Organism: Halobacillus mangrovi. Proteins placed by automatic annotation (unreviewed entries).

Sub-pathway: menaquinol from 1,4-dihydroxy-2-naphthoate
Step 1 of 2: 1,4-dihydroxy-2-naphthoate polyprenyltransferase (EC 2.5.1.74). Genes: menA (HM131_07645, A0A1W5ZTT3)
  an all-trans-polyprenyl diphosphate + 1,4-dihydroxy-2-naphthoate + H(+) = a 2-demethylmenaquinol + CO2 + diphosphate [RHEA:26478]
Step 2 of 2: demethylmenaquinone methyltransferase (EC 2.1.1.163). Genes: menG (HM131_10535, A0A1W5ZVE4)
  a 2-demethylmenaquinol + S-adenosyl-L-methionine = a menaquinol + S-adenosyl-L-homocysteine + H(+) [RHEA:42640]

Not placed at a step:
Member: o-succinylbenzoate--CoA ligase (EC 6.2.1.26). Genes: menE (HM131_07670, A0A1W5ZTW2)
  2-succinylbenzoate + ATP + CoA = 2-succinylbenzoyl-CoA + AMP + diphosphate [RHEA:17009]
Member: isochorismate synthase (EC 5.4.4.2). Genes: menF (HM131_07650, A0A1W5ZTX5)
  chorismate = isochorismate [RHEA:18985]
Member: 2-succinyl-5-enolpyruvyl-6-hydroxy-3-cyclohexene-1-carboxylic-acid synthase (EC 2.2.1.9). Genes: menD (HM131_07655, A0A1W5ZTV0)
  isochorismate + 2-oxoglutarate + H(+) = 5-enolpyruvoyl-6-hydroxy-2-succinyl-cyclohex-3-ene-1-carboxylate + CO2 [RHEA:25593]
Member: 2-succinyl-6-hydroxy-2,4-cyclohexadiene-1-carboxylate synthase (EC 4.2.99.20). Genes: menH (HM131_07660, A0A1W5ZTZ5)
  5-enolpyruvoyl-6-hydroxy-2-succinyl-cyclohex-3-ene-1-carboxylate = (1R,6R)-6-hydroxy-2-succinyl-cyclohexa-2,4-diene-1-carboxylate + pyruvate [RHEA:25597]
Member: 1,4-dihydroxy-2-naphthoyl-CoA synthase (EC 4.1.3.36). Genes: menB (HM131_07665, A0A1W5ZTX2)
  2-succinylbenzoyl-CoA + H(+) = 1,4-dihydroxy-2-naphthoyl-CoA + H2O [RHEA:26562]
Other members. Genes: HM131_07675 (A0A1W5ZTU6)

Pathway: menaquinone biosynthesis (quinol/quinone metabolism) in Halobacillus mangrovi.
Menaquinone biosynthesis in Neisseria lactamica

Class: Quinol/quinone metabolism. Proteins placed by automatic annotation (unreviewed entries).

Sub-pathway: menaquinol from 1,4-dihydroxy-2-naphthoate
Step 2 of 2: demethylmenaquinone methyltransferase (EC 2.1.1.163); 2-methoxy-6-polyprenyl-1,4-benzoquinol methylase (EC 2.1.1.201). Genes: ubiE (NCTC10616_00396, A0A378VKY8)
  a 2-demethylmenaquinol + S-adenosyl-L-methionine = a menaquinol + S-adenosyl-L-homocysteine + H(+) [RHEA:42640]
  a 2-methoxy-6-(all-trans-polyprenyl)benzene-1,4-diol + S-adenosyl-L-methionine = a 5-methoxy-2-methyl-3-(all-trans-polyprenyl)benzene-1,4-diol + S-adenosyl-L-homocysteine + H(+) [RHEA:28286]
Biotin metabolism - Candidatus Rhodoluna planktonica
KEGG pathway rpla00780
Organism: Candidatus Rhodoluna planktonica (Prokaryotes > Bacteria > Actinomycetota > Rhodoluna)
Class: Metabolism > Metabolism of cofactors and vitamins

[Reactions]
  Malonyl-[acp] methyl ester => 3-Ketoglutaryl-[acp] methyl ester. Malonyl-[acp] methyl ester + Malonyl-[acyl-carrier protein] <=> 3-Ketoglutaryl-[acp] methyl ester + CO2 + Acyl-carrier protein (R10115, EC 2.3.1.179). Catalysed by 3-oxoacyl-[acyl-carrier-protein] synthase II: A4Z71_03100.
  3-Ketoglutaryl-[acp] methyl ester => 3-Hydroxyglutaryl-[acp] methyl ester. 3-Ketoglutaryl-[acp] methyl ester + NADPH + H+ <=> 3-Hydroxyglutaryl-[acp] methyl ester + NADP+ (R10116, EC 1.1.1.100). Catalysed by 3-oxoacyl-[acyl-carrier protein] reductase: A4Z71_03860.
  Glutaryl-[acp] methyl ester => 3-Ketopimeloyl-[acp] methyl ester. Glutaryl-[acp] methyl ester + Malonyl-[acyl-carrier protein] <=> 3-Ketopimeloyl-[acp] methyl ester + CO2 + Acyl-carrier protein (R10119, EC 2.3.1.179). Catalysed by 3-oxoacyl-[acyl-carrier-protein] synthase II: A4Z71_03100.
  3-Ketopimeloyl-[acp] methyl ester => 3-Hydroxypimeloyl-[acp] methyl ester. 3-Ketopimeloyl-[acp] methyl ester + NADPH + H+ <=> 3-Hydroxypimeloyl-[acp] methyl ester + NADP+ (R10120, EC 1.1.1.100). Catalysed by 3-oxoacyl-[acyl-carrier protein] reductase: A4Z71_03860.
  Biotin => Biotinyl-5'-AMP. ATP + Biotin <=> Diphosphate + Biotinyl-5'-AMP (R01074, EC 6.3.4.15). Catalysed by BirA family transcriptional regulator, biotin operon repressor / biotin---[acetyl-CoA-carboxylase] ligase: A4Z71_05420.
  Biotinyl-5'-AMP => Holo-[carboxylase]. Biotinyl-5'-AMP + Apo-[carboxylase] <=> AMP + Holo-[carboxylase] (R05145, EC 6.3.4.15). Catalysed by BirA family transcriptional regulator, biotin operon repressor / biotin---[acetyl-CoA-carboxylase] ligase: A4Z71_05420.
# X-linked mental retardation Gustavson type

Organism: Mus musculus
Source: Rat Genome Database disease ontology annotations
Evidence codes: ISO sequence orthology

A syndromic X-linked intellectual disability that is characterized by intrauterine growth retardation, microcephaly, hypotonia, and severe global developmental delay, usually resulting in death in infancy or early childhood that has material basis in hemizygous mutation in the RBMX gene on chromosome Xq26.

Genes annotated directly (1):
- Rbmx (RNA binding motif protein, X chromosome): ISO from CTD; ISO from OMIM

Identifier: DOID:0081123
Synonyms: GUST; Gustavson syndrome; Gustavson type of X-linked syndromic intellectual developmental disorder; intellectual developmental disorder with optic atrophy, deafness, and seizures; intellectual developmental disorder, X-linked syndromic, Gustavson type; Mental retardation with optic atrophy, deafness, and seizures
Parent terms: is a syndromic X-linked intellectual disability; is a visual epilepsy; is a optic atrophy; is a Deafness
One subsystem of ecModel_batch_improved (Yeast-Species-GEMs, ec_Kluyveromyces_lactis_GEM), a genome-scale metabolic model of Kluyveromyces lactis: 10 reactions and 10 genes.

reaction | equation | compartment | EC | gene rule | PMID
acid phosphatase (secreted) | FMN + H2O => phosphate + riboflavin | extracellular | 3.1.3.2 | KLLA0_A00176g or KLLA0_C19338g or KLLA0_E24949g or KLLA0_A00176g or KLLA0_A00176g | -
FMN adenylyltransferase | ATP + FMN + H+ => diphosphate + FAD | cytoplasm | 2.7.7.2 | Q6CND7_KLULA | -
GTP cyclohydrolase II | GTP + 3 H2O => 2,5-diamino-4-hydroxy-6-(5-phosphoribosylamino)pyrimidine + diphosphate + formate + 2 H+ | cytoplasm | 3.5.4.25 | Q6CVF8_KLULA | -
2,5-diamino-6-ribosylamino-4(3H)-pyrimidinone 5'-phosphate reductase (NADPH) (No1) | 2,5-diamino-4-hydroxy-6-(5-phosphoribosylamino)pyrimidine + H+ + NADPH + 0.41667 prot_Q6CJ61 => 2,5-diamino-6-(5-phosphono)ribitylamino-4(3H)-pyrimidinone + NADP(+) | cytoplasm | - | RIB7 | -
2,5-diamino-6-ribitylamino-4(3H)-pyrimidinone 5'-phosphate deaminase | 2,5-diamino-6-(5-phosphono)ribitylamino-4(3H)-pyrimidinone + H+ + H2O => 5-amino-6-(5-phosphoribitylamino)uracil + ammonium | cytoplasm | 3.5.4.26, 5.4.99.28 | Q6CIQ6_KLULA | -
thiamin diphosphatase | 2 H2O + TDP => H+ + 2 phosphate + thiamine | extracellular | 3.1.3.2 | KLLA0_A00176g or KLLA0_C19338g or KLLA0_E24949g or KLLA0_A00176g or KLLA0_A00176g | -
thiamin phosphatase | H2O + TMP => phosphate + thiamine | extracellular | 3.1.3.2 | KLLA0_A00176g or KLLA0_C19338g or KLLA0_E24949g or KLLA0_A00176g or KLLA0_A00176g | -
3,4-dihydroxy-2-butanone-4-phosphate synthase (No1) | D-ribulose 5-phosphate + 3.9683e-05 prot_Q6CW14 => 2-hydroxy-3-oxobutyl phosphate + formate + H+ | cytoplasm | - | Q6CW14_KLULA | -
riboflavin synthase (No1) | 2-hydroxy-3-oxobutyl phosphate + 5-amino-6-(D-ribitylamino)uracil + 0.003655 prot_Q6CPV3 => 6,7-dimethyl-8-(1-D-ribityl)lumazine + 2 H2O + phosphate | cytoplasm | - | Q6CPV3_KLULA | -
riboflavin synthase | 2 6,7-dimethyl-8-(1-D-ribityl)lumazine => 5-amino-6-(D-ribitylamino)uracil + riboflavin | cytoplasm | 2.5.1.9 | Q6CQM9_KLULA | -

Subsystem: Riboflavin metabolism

**What you will do**
Repeat the material above exactly, beginning with its first line and ending with the line that holds "menG (HM131_10535, A0A1W5ZVE4)", and leave out everything else.

**Solution to the exercise**
Organism: Halobacillus mangrovi. Proteins placed by automatic annotation (unreviewed entries).

Sub-pathway: menaquinol from 1,4-dihydroxy-2-naphthoate
Step 1 of 2: 1,4-dihydroxy-2-naphthoate polyprenyltransferase (EC 2.5.1.74). Genes: menA (HM131_07645, A0A1W5ZTT3)
  an all-trans-polyprenyl diphosphate + 1,4-dihydroxy-2-naphthoate + H(+) = a 2-demethylmenaquinol + CO2 + diphosphate [RHEA:26478]
Step 2 of 2: demethylmenaquinone methyltransferase (EC 2.1.1.163). Genes: menG (HM131_10535, A0A1W5ZVE4)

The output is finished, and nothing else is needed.